Exercise brief:
Search the listing below for lines containing the string "aquimaris". Reply with their count only.

Start of Block

# Glycine, serine and threonine metabolism - Hahella aquimaris
KEGG pathway hahh00260
Organism: Hahella aquimaris (Prokaryotes > Bacteria > other Gammaproteobacteria > Hahella)
Class: Metabolism > Amino acid metabolism

[Threonine biosynthesis, aspartate => homoserine => threonine (module M00018, complete in this genome)]
1) L-Aspartate => 4-Phospho-L-aspartate. ATP + L-Aspartate <=> ADP + 4-Phospho-L-aspartate (R00480, EC 2.7.2.4). Catalysed by aspartate kinase: O5O45_01895.
2) 4-Phospho-L-aspartate => L-Aspartate 4-semialdehyde. L-Aspartate 4-semialdehyde + Orthophosphate + NADP+ <=> 4-Phospho-L-aspartate + NADPH + H+ (R02291, EC 1.2.1.11). Catalysed by aspartate-semialdehyde dehydrogenase: asd (O5O45_06095).
3) L-Aspartate 4-semialdehyde <=> L-Homoserine. L-Homoserine + NAD+ <=> L-Aspartate 4-semialdehyde + NADH + H+ (R01773, EC 1.1.1.3). Catalysed by homoserine dehydrogenase: O5O45_17475. Alternatively: L-Homoserine + NADP+ <=> L-Aspartate 4-semialdehyde + NADPH + H+ (R01775, EC 1.1.1.3). Catalysed by homoserine dehydrogenase: O5O45_17475.
4) L-Homoserine => O-Phospho-L-homoserine. ATP + L-Homoserine <=> ADP + O-Phospho-L-homoserine (R01771, EC 2.7.1.39). Catalysed by phosphoserine / homoserine phosphotransferase: thrH (O5O45_13430); homoserine kinase type II: O5O45_28590.
5) O-Phospho-L-homoserine => L-Threonine. O-Phospho-L-homoserine + H2O <=> L-Threonine + Orthophosphate (R01466, EC 4.2.3.1). Catalysed by threonine synthase: thrC (O5O45_17470).

[Ectoine biosynthesis, aspartate => ectoine (module M00033, complete in this genome)]
1) L-Aspartate => 4-Phospho-L-aspartate. Reaction R00480 (O5O45_01895), as in step 1 of module M00018.
2) 4-Phospho-L-aspartate => L-Aspartate 4-semialdehyde. Reaction R02291 (asd), as in step 2 of module M00018.
3) L-Aspartate 4-semialdehyde => L-2,4-Diaminobutanoate. L-Glutamate + L-Aspartate 4-semialdehyde <=> 2-Oxoglutarate + L-2,4-Diaminobutanoate (R06977, EC 2.6.1.76). Catalysed by diaminobutyrate-2-oxoglutarate transaminase: ectB (O5O45_18680).
4) L-2,4-Diaminobutanoate => N(gamma)-Acetyldiaminobutyrate. L-2,4-Diaminobutanoate + Acetyl-CoA <=> N(gamma)-Acetyldiaminobutyrate + CoA (R06978, EC 2.3.1.178). Catalysed by L-2,4-diaminobutyric acid acetyltransferase: ectA (O5O45_18675).
5) N(gamma)-Acetyldiaminobutyrate => Ectoine. N(gamma)-Acetyldiaminobutyrate <=> H2O + Ectoine (R06979, EC 4.2.1.108). Catalysed by L-ectoine synthase: O5O45_18685.

[Serine biosynthesis, glycerate-3P => serine (module M00020, complete in this genome)]
1) 3-Phospho-D-glycerate <=> 3-Phosphonooxypyruvate. 3-Phospho-D-glycerate + NAD+ <=> 3-Phosphonooxypyruvate + NADH + H+ (R01513, EC 1.1.1.95). Catalysed by D-3-phosphoglycerate dehydrogenase / 2-oxoglutarate reductase: serA (O5O45_18055).
2) 3-Phosphonooxypyruvate <=> O-Phospho-L-serine. O-Phospho-L-serine + 2-Oxoglutarate <=> 3-Phosphonooxypyruvate + L-Glutamate (R04173, EC 2.6.1.52). Catalysed by phosphoserine aminotransferase: serC (O5O45_02850).
3) O-Phospho-L-serine => L-Serine. O-Phospho-L-serine + H2O <=> L-Serine + Orthophosphate (R00582, EC 3.1.3.3). Catalysed by phosphoserine phosphatase: serB (O5O45_01005); phosphoserine / homoserine phosphotransferase: thrH.

[Betaine biosynthesis, choline => betaine (module M00555, complete in this genome)]
1) Choline => Betaine aldehyde. Choline + Acceptor <=> Betaine aldehyde + Reduced acceptor (R01025, EC 1.1.99.1). Catalysed by choline dehydrogenase: betA (O5O45_21920).
2) Betaine aldehyde => Betaine. Betaine aldehyde + NAD+ + H2O <=> Betaine + NADH + 2 H+ (R02565, EC 1.2.1.8). Catalysed by betaine-aldehyde dehydrogenase: betB (O5O45_21925). Alternatively: Betaine aldehyde + NADP+ + H2O <=> Betaine + NADPH + 2 H+ (R02566, EC 1.2.1.8). Catalysed by betaine-aldehyde dehydrogenase: betB.

[Glycine cleavage system (module M00621, complete in this genome)]
1) Glycine + Lipoylprotein <=> [Protein]-S8-aminomethyldihydrolipoyllysine + CO2 (R03425, EC 1.4.4.2). Catalysed by glycine cleavage system P protein (glycine dehydrogenase): gcvP (O5O45_08255).
2) [Protein]-S8-aminomethyldihydrolipoyllysine + Tetrahydrofolate <=> Dihydrolipoylprotein + 5,10-Methylenetetrahydrofolate + Ammonia (R04125, EC 2.1.2.10). Catalysed by glycine cleavage system T protein (aminomethyltransferase): gcvT (O5O45_08270).
3) Dihydrolipoylprotein => Lipoylprotein. Dihydrolipoylprotein + NAD+ <=> Lipoylprotein + NADH + H+ (R03815, EC 1.8.1.4). Catalysed by dihydrolipoyl dehydrogenase: lpdA (O5O45_04000), lpdA (O5O45_21825), O5O45_24635.
4) From the substrate of step 2: Glycine + Tetrahydrofolate => Ammonia + 5,10-Methylenetetrahydrofolate. Glycine + Tetrahydrofolate + NAD+ <=> 5,10-Methylenetetrahydrofolate + Ammonia + CO2 + NADH + H+ (R01221, EC 1.4.1.27). Catalysed by glycine cleavage system P protein (glycine dehydrogenase): gcvP; dihydrolipoyl dehydrogenase: lpdA, O5O45_24635; glycine cleavage system T protein (aminomethyltransferase): gcvT; glycine cleavage system H protein: gcvH (O5O45_30210), O5O45_05730, O5O45_05750, gcvH (O5O45_08250), O5O45_26315, O5O45_28250.

[Further reactions]
Glycine <=> L-Serine. 5,10-Methylenetetrahydrofolate + Glycine + H2O <=> Tetrahydrofolate + L-Serine (R00945, EC 2.1.2.1). Catalysed by glycine hydroxymethyltransferase: glyA (O5O45_30360), glyA (O5O45_08260).
L-Serine => Pyruvate. L-Serine <=> Pyruvate + Ammonia (R00220, EC 4.3.1.17, 4.3.1.19). Catalysed by L-serine dehydratase: O5O45_08265; threonine dehydratase: O5O45_15560, ilvA (O5O45_20985), O5O45_25960; L-serine/L-threonine ammonia-lyase: O5O45_11555.
L-Serine + L-Homocysteine => L-Cystathionine. L-Serine + L-Homocysteine <=> L-Cystathionine + H2O (R01290, EC 4.2.1.22). Catalysed by cystathionine beta-synthase: O5O45_09015.
Ectoine => 5-Hydroxyectoine. Ectoine + 2-Oxoglutarate + Oxygen <=> 5-Hydroxyectoine + Succinate + CO2 (R08050, EC 1.14.11.55). Catalysed by ectoine hydroxylase: thpD (O5O45_18690).
L-Threonine <=> Glycine. L-Threonine <=> Glycine + Acetaldehyde (R00751, EC 4.1.2.48). Catalysed by threonine aldolase: ltaE (O5O45_21890).
Glycine <=> L-2-Amino-3-oxobutanoic acid. Acetyl-CoA + Glycine <=> CoA + L-2-Amino-3-oxobutanoic acid (R00371, EC 2.3.1.29). Catalysed by glycine C-acetyltransferase: O5O45_09895, O5O45_18110.
Glycine <=> Glyoxylate. Glycine + 2-Oxoglutarate <=> Glyoxylate + L-Glutamate (R00372, EC 2.6.1.44). Catalysed by alanine-glyoxylate transaminase / serine-glyoxylate transaminase / serine-pyruvate transaminase: O5O45_01270.
Glycine <=> L-Allothreonine. L-Allothreonine <=> Glycine + Acetaldehyde (R06171, EC 4.1.2.48). Catalysed by threonine aldolase: ltaE.
L-Allothreonine => L-2-Amino-3-oxobutanoic acid. L-Allothreonine + NADP+ <=> L-2-Amino-3-oxobutanoic acid + NADPH + H+ (R10851, EC 1.1.1.381). Catalysed by 3-hydroxy acid dehydrogenase / malonic semialdehyde reductase: O5O45_16575.
L-Threonine => 2-Oxobutanoate. L-Threonine <=> 2-Oxobutanoate + Ammonia (R00996, EC 4.3.1.19). Catalysed by threonine dehydratase: O5O45_15560, ilvA, O5O45_25960; L-serine/L-threonine ammonia-lyase: O5O45_11555.
L-Threonine => L-2-Amino-3-oxobutanoic acid. L-Threonine + NAD+ <=> L-2-Amino-3-oxobutanoic acid + NADH + H+ (R01465, EC 1.1.1.103). Catalysed by threonine 3-dehydrogenase: tdh (O5O45_18115).
L-Serine <=> Hydroxypyruvate. L-Serine + Pyruvate <=> Hydroxypyruvate + L-Alanine (R00585, EC 2.6.1.51). Catalysed by alanine-glyoxylate transaminase / serine-glyoxylate transaminase / serine-pyruvate transaminase: O5O45_01270.
L-Serine <=> Glycine. L-Serine + Glyoxylate <=> Hydroxypyruvate + Glycine (R00588, EC 2.6.1.45). Catalysed by alanine-glyoxylate transaminase / serine-glyoxylate transaminase / serine-pyruvate transaminase: O5O45_01270.
L-Serine <=> D-Serine (R00589, EC 5.1.1.10). Catalysed by amino-acid racemase: O5O45_07815, O5O45_23535.
L-Serine => L-Cysteine. L-Serine + Hydrogen sulfide <=> L-Cysteine + H2O (R00891, EC 4.2.1.22). Catalysed by cystathionine beta-synthase: O5O45_09015.
L-Serine => Phosphatidylserine. CDP-diacylglycerol + L-Serine <=> CMP + Phosphatidylserine (R01800, EC 2.7.8.8). Catalysed by CDP-diacylglycerol---serine O-phosphatidyltransferase: pssA (O5O45_30585).
L-Serine => L-Tryptophan. L-Serine + Indoleglycerol phosphate <=> L-Tryptophan + D-Glyceraldehyde 3-phosphate + H2O (R02722, EC 4.2.1.20). Catalysed by tryptophan synthase alpha chain: trpA (O5O45_06120), trpA (O5O45_25755); tryptophan synthase beta chain: trpB (O5O45_06115), trpB (O5O45_25760).
D-Glycerate <=> Hydroxypyruvate. D-Glycerate + NAD+ <=> Hydroxypyruvate + NADH + H+ (R01388, EC 1.1.1.29, 1.1.1.81). Catalysed by glycerate dehydrogenase: O5O45_18635; glyoxylate/hydroxypyruvate reductase: O5O45_26860.
D-Glycerate <=> Hydroxypyruvate. D-Glycerate + NADP+ <=> Hydroxypyruvate + NADPH + H+ (R01392, EC 1.1.1.79, 1.1.1.81). Catalysed by glyoxylate/hydroxypyruvate reductase: O5O45_26860.
D-Glycerate => 2-Phospho-D-glycerate. D-Glycerate + ATP <=> 2-Phospho-D-glycerate + ADP (R08572, EC 2.7.1.165). Catalysed by glycerate 2-kinase: O5O45_19900.
2-Phospho-D-glycerate <=> 3-Phospho-D-glycerate (R01518, EC 5.4.2.12). Catalysed by 2,3-bisphosphoglycerate-independent phosphoglycerate mutase: gpmI (O5O45_19370).

[Modules complete in this genome]
Serine biosynthesis, glycerate-3P => serine (M00020)
Ectoine biosynthesis, aspartate => ectoine (M00033)
Threonine biosynthesis, aspartate => homoserine => threonine (M00018)
Betaine biosynthesis, choline => betaine (M00555)
Glycine cleavage system (M00621)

End of Block

Task solution:
2